Captain Bern said hesitantly, “Is it conceivable, Major, that the report you received, of an attack on the tunnel, was some kind of deception? A diversion, as it were, to draw your attention away from the real target?”
That infuriating possibility had already begun to dawn on Dieter. He knew from bitter experience that Flick Clairet was a master of deception. Had she fooled him again? The thought was too humiliating to contemplate. “I interrogated the informant myself, and I’m sure she was being honest,” Dieter replied, trying hard to keep the rage out of his voice. “But you could still be right. It’s possible she had been misinformed, deliberately, as a precaution.”
Bern cocked his head and said, “A train is coming.”
Dieter frowned.
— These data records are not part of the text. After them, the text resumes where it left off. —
Drug: Thiamylal sodium (JP19)
KEGG drug D00713
Also called: Surital (TN)

Properties:
- Formula: C12H17N2O2S. Na
- Exact mass: 276.0908
- Mol weight: 276.33

Efficacy:
- Anesthetic (intravenous)

Pathways of the targets:
- Neuroactive ligand-receptor interaction (hsa04080)
- GABAergic synapse (hsa04727)

Class:
- Neuropsychiatric agent
- DG01837  Barbiturate sedative-hypnotics
- DG01567  GABA-A receptor agonist
- DG02030  Anesthetics
- DG02027  General anesthetics
- DG02025  Barbiturate anesthetics

Classification:
- Therapeutic category of drugs in Japan > 1  Agents affecting nervous system and sensory organs > 11  Agents affecting central nervous system > 111  General anesthetics > 1115  Barbiturates and thiobarbiturates
- Drug groups > Neuropsychiatric agent > DG01837  Barbiturate sedative-hypnotics > DG01377  Thiamylal
- Drug groups > Neuropsychiatric agent > DG01567  GABA-A receptor agonist > DG01377  Thiamylal
- Drug groups > Neuropsychiatric agent > DG02030  Anesthetics > DG02027  General anesthetics > DG02025  Barbiturate anesthetics > DG01377  Thiamylal
- Target-based classification of drugs > Ion channels > Ligand-gated ion channels > GABA (ionotropic) > GABR
- Drugs listed in the Japanese Pharmacopoeia > Chemicals

Comment:
- Barbiturates
- Therapeutic category: 1115
- Chemical structure group: DG01377
- Product (DG01377): D00713<JP>

Cross-references:
- CAS: 337-47-3
- PubChem: 7847778
- ChEBI: 9537
- LigandBox: D00713
- J-GLOBAL: J399.152K
A biochemical reaction

Equation:
cis-4-Carboxymethylenebut-2-en-4-olide + H2O <=> 2-Maleylacetate

Compounds:
  H2O (C00001, H2O)
  2-Maleylacetate (C02222, C6H6O5)
  cis-4-Carboxymethylenebut-2-en-4-olide (C04431, C6H4O4)

Substrate-product pairs:
  2-Maleylacetate / cis-4-Carboxymethylenebut-2-en-4-olide (RC01018)

Pathways:
  Chlorocyclohexane and chlorobenzene degradation (map00361)
  Microbial metabolism in diverse environments (map01120)

The reaction described above: 4-carboxymethylenebut-2-en-4-olide lactonohydrolase
KEGG reaction R03893

Enzymes:
  carboxymethylenebutenolidase (EC 3.1.1.45)

Orthologs:
  carboxymethylenebutenolidase (clcD, K01061): human CMBL; budding yeast YDL086W; Arabidopsis AT2G32520; E. coli ysgA

Cross-references:
  RHEA: 12375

He could hear nothing.
“My hearing is very good,” the man said with a smile. “No doubt to compensate for my eyesight.”
Dieter had established that the only train to have left Reims for Marles today had been the eleven o’clock, so Michel and Lieutenant Hesse should be on the next one in.
The Gestapo chief went to the window. “This is a westbound train,” he said. “Your man is eastbound, I think you said.”
Dieter nodded.
Bern said, “In fact there are two trains approaching, one from either direction.”
The Gestapo chief looked the other way. “You’re right, so there are.”
The three men went out into the square. Dieter’s driver, leaning on the hood of the Citroen, stood upright and put out his cigarette. Beside him was a Gestapo motorcyclist, ready to resume surveillance of Michel.
They walked to the station entrance. “Is there another way out?” Dieter asked the Gestapo man.
They stood waiting. Captain Bern said, “Have you heard the news?”
“No, what?” Dieter replied.
“Rome has fallen.”
“My God.”
“The U.S. army reached the Piazza Venezia yesterday at seven o’clock in the evening.”
As the senior officer, Dieter felt it was his duty to maintain morale. “That’s bad news, but not unexpected,” he said. “However, Italy is not France. If they try to invade us, they’ll get a nasty surprise.” He hoped he was right.
The westbound train came in first. While its passengers were still unloading their bags and stepping onto the platform, the eastbound train chugged in. There was a little knot of people waiting at the station entrance. Dieter studied them surreptitiously, wondering if the local Resistance was meeting Michel at the train. He saw nothing suspicious.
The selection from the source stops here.